Some part of her hates him for having been there when she wasn't. It wants to tell him of all he missed, of Cersei, her cruel jabs, the little wisdoms she used to bestow on Sansa, but Alayne knows better than to volunteer any information no matter how insignificant it seemed.
"I'll bring you back. Back to that icy wasteland you call a home." It should make her angry how easily he insults the North, but in that moment she actually believes him and it doesn't matter.
She makes plans, bides her time and gathers men, but these things take time and in that time she learns many things about Jaime Lannister.
He almost flinches when she mentions his twin.
He stiffens when she looks at his missing hand for too long.
He's lost more than his hand. He is lost as a whole, perhaps more than she is caught between Sansa and Alayne.
Lannister, Kingslayer, Oathbreaker he has more than one name too, but doesn't want any of them, none but Jaime, she learns patiently. Jaime, who claims to be hers, like a gift from her mother from beyond the grave.

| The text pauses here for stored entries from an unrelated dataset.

SKMEL5-skin
Homo sapiens, Enrichr library Achilles fitness

Set type: genes whose shRNA knockdown changes the fitness of a cancer cell line more than in other lines
Resource: http://www.broadinstitute.org/achilles

Fitness increased (113):
SCAP, RING1, SNHG29, RAB43, RNASEH2A, APOBEC3F, RXRB, ADAR, NOXA1, PSMA7, EIF2B4, MNT, GBA2, CELA2B, ZC3H13, ZNF573, GAP43, SLC29A3, PSMD12, EFTUD2, EXOSC2, MXD3, PCDHGB3, PSMB3, CLDN18,
TGFB1, UBQLN4, NRTN, SAP30L, NEDD8, RP1, RUVBL1, LMNA, ADD1, HOXA13, ONECUT2, COPZ1, RABEP1, HMOX2, CCT6A, ZNF211, PARP10, ICAM4, TSPO, RNF149, GNG7, ZNF791, SOX14, SPR, CWC22,
AOC3, ZFP28, SNRPG, P2RX7, EEF2, DDX51, LOC647208, SF3A1, LSM3, PTPN11, DARS1, SF3B4, GPR31, SLC10A3, NR2F6, PMPCB, CIB3, KLK15, KCNG4, EPRS1, SCN1A, HLA-DRB5, U2AF1L4, NCBP2, HNRNPH2,
TPST2, PTGER1, PDE7A, CRNN, CANX, SRRT, LOC390705, POLR1B, TAS2R50, ACTL6A, NUP93, CD300C, ATP1A1, RPL36A-HNRNPH2, SNRPC, PFAS, SLC34A2, HRK, PSMC4, PSMC3, U2AF2, PITRM1, SOD3, PPM1M, MED14,
SGCB, NUP58, NKX2-5, ERH, PPP2R3B, TUSC2, PEBP4, FZD8, TXNDC8, EIF3I, CFD, SRSF3, CD8B

Fitness decreased (115):
ADCY3, ADGRE5, AGAP3, ANKRD49, ANXA4, AP1S2, AP3D1, ARHGAP15, ARNT, ATCAY, ATP10A, AZIN1, BRAF, BRWD1, BST1, C1QTNF5, CCR8, CDH5, CETN3, CLXN, CRACR2A, CTPS2, CYP2R1, DMRT3, DNM1P46,
EOMES, FCRLA, FRAT1, GALNT18, GLYR1, GPR155, GPR174, H1-9P, HLA-A, HLA-B, HLA-G, HLA-H, HLA-J, HNRNPH3, IFNA2, IGFBP6, IMPG2, INPP5F, INTS12, JOSD1, KRT4, LPAR4, MARCO, MED30, MFRP,
MOCS2, MRGPRF, MUC7, MXD4, NAPEPLD, NDUFS1, NES, NHLH2, NUDT9, OR1G1, OR51V1, PAPPA, PAWR, PGM5, PLA2R1, PLPP1, PLXNB1, POC1A, PPM1D, PPP4R1, PPTC7, PRDM10, PRDM4, PRKCE, PSME1,
RAB15, RAC3, RBMS1, RGL4, RHOA, RIMS3, RNF17, SENP5, SGPL1, SHLD2, SHLD2P1, SHLD2P3, SLC12A3, SLC17A7, SLC18B1, SLC4A8, SLITRK4, SLX1A-SULT1A3, SLX1B-SULT1A4, SOX10, SRPRB, ST3GAL1, STARD8, STX19, STX6,
SULT1A3, SULT1A4, TAS2R5, UBE3A, USP10, VAMP7, VTA1, WDR83, ZFP36L1, ZNF124, ZNF20, ZNF236, ZNF382, ZNF595, ZNF625-ZNF20
# phosphotransferase activity, alcohol group as acceptor

Organism: Caenorhabditis elegans
Source: Gene Ontology annotations
Aspect: molecular function
Further genes annotated only to more specific terms: 479
Evidence codes: IEA electronic annotation

Catalysis of the transfer of a phosphorus-containing group from one compound (donor) to an alcohol group (acceptor).

Genes annotated directly: enables, IEA (9):
tag-96 C50D2.7 C26D10.4 prx-5 R11F4.1 W02H5.8 nadk-2 F52C9.3 nadk-1

Identifier: GO:0016773
Parent terms: is a transferase activity, transferring phosphorus-containing groups
Child terms with annotated genes: NAD+ kinase activity (2); adenylylsulfate kinase activity (1); choline kinase activity (6); dephospho-CoA kinase activity (2); ATP-dependent diacylglycerol kinase activity (6); dolichol kinase activity (1); ethanolamine kinase activity (7); galactokinase activity (1); glycerol kinase activity (2); glycerone kinase activity (1); hexokinase activity (3); mevalonate kinase activity (1); protein kinase activity (424); pyruvate kinase activity (2); ribokinase activity (1); D-xylulokinase activity (1); phosphofructokinase activity (4); pyridoxal kinase activity (1); sphingosine kinase activity (1); riboflavin kinase activity (1); glycerate kinase activity (1); nucleoside kinase activity (3); ADP-specific glucokinase activity (1); gluconokinase activity (2); acylglycerol kinase activity (1); fucokinase activity (1); sedoheptulokinase activity (1); triokinase activity (1); polynucleotide 5'-hydroxyl-kinase activity (2); inositol tetrakisphosphate kinase activity (1); inositol trisphosphate kinase activity (2); phosphatidylinositol kinase activity (11); protein-ribulosamine 3-kinase activity (1); inositol pentakisphosphate kinase activity (1)
Organism: Homo sapiens
Source: Enrichr library Rummagene kinases
Set type: gene sets mined from supplementary tables of open-access papers
Resource: https://rummagene.com/

Genes (23):
- ALDH18A1 (aldehyde dehydrogenase 18 family member A1)
- ASCC3 (activating signal cointegrator 1 complex subunit 3)
- CKAP4 (cytoskeleton associated protein 4)
- EBP (EBP cholestenol delta-isomerase)
- HNRNPAB (heterogeneous nuclear ribonucleoprotein A/B)
- HSPD1 (heat shock protein family D (Hsp60) member 1)
- LASP1 (LIM and SH3 protein 1)
- MRPL27 (mitochondrial ribosomal protein L27)
- NUFIP2 (nuclear FMR1 interacting protein 2)
- PPIF (peptidylprolyl isomerase F)
- PRDX1 (peroxiredoxin 1)
- RADX (RPA1 related single stranded DNA binding protein, X-linked)
- RAVER2 (ribonucleoprotein, PTB binding 2)
- RPL10A (ribosomal protein L10a)
- RPL17 (ribosomal protein L17)
- RPL22 (ribosomal protein L22)
- RPL26 (ribosomal protein L26)
- RPL26L1 (ribosomal protein L26 like 1)
- RPS23 (ribosomal protein S23)
- RPS3A (ribosomal protein S3A)
- RPS4X (ribosomal protein S4 X-linked)
- SBDS (SBDS ribosome maturation factor)
- SPATS2 (spermatogenesis associated serine rich 2)

Gene set: PMC8758778-41598 2021 4664 MOESM3 ESM.xlsx-RBPs Only HER2-RPL19 ERBB2
Study: PMC8758778
Organism: Mus musculus
Source: MSigDB 2026.2.Mm, Mammalian Phenotype Ontology

Members (34):
- Col13a1 (collagen, type XIII, alpha 1)
- Gars1 (glycyl-tRNA synthetase 1)
- Stxbp5l (syntaxin binding protein 5-like)
- Cacna1a (calcium channel, voltage-dependent, P/Q type, alpha 1A subunit)
- Nbea (neurobeachin)
- Prkcq (protein kinase C, theta)
- Uchl1 (ubiquitin carboxy-terminal hydrolase L1)
- Musk (muscle, skeletal, receptor tyrosine kinase)
- Chrne (cholinergic receptor, nicotinic, epsilon polypeptide)
- Hspg2 (perlecan (heparan sulfate proteoglycan 2))
- Smn1 (survival motor neuron 1)
- Pex10 (peroxisomal biogenesis factor 10)
- Scn8a (sodium channel, voltage-gated, type VIII, alpha)
- Plaa (phospholipase A2, activating protein)
- Mgat2 (mannoside acetylglucosaminyltransferase 2)
- Chat (choline O-acetyltransferase)
- Utrn (utrophin)
- Eef1a2 (eukaryotic translation elongation factor 1 alpha 2)
- Afg3l2 (AFG3-like AAA ATPase 2)
- Chrnb1 (cholinergic receptor nicotinic beta 1 subunit)
- Slc18a3 (solute carrier family 18 (vesicular monoamine), member 3)
- Cacna2d2 (calcium channel, voltage-dependent, alpha 2/delta subunit 2)
- Syt2 (synaptotagmin II)
- Snap25 (synaptosomal-associated protein 25)
- Chrna1 (cholinergic receptor nicotinic alpha 1 subunit)
- Lamb2 (laminin, beta 2)
- Kcna1 (potassium voltage-gated channel, shaker-related subfamily, member 1)
- Usp14 (ubiquitin specific peptidase 14)
- Dnajc5 (DnaJ heat shock protein family (Hsp40) member C5)
- Chrng (cholinergic receptor, nicotinic, gamma polypeptide)
- Stac3 (SH3 and cysteine rich domain 3)
- Nrg1 (neuregulin 1)
- Rapsn (receptor-associated protein of the synapse)
- Mmp3 (matrix metallopeptidase 3)

Gene set: MP_ABNORMAL_PNS_SYNAPTIC_TRANSMISSION
defect in the communication from a neuron to a target across a synapse in the peripheral nervous system
Exact source: MP:0002913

You are my last chance for honour.
And Jaime could be anybody, she thinks, ready to be shaped into whoever she needs and wants. She can see it from the way he looks at her, like she is his answer, his salvation, the lady out of songs to whom he can dedicate himself wholly and purely.
She's Sansa, she reminds herself again, not Alayne, not some faceless lady either. She is the last of the Starks, a wolf with no pack, so she makes one for herself. He makes not so bad a wolf once she shows him how.
When they leave the Vale behind them snow is falling on their heads. They can barely see and she notices the men shiver while she sits straight in her saddle and breaths in deeply, letting the cold and the clean smell of ice infiltrate her lungs.
Winter is coming and it's the north calling out to her to come home. Sansa Stark has every intention of answering.